• _What the exercise asks_:
Please filter the data down to the lines that include the word "deoxy" and copy them.

• _Given entries_:
Start of Block
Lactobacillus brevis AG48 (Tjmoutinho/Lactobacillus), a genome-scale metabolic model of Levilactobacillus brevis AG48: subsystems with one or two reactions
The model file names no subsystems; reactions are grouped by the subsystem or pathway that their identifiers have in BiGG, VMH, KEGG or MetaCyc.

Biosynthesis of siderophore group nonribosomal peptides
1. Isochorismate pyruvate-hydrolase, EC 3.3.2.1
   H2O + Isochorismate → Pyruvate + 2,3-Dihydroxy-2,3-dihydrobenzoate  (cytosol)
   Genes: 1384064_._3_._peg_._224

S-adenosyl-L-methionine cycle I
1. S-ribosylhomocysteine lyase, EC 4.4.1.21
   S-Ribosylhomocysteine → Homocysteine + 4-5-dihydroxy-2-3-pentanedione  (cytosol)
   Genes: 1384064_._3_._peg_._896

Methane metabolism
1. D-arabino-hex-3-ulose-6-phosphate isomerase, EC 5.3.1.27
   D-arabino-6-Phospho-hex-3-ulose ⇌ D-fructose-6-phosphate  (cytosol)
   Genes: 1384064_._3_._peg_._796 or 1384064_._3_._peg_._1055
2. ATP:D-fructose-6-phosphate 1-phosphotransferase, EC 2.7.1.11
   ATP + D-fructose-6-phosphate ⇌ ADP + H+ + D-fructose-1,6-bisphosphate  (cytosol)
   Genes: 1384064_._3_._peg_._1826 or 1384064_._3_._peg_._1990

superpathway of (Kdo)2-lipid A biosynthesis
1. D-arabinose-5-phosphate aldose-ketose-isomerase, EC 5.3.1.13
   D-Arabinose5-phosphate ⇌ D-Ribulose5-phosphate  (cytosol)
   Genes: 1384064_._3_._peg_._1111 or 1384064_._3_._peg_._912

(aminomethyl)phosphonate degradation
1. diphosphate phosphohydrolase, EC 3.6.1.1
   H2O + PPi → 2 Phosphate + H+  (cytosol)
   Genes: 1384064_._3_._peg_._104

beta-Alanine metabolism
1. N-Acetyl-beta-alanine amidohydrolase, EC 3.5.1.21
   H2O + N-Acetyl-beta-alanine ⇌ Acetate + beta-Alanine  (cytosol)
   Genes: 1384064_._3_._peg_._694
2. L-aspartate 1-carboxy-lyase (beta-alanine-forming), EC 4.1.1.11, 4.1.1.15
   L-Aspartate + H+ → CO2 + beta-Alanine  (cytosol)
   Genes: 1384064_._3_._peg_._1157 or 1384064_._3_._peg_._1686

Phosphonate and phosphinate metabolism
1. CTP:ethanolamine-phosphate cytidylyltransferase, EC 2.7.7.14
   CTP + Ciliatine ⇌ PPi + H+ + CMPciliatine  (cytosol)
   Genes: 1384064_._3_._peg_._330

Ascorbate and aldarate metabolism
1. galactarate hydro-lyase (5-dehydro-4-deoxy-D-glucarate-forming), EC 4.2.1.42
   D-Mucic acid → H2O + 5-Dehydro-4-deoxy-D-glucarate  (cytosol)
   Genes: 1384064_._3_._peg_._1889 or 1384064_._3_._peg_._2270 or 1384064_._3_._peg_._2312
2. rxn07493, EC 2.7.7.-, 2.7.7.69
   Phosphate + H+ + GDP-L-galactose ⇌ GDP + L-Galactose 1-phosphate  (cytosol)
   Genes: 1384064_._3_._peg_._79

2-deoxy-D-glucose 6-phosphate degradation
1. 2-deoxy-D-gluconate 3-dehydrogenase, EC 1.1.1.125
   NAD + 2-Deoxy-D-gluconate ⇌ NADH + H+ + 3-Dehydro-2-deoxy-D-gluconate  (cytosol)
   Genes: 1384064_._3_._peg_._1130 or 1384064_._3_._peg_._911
End of Block
• _Output below_:
1. galactarate hydro-lyase (5-dehydro-4-deoxy-D-glucarate-forming), EC 4.2.1.42
   D-Mucic acid → H2O + 5-Dehydro-4-deoxy-D-glucarate  (cytosol)
2-deoxy-D-glucose 6-phosphate degradation
1. 2-deoxy-D-gluconate 3-dehydrogenase, EC 1.1.1.125
   NAD + 2-Deoxy-D-gluconate ⇌ NADH + H+ + 3-Dehydro-2-deoxy-D-gluconate  (cytosol)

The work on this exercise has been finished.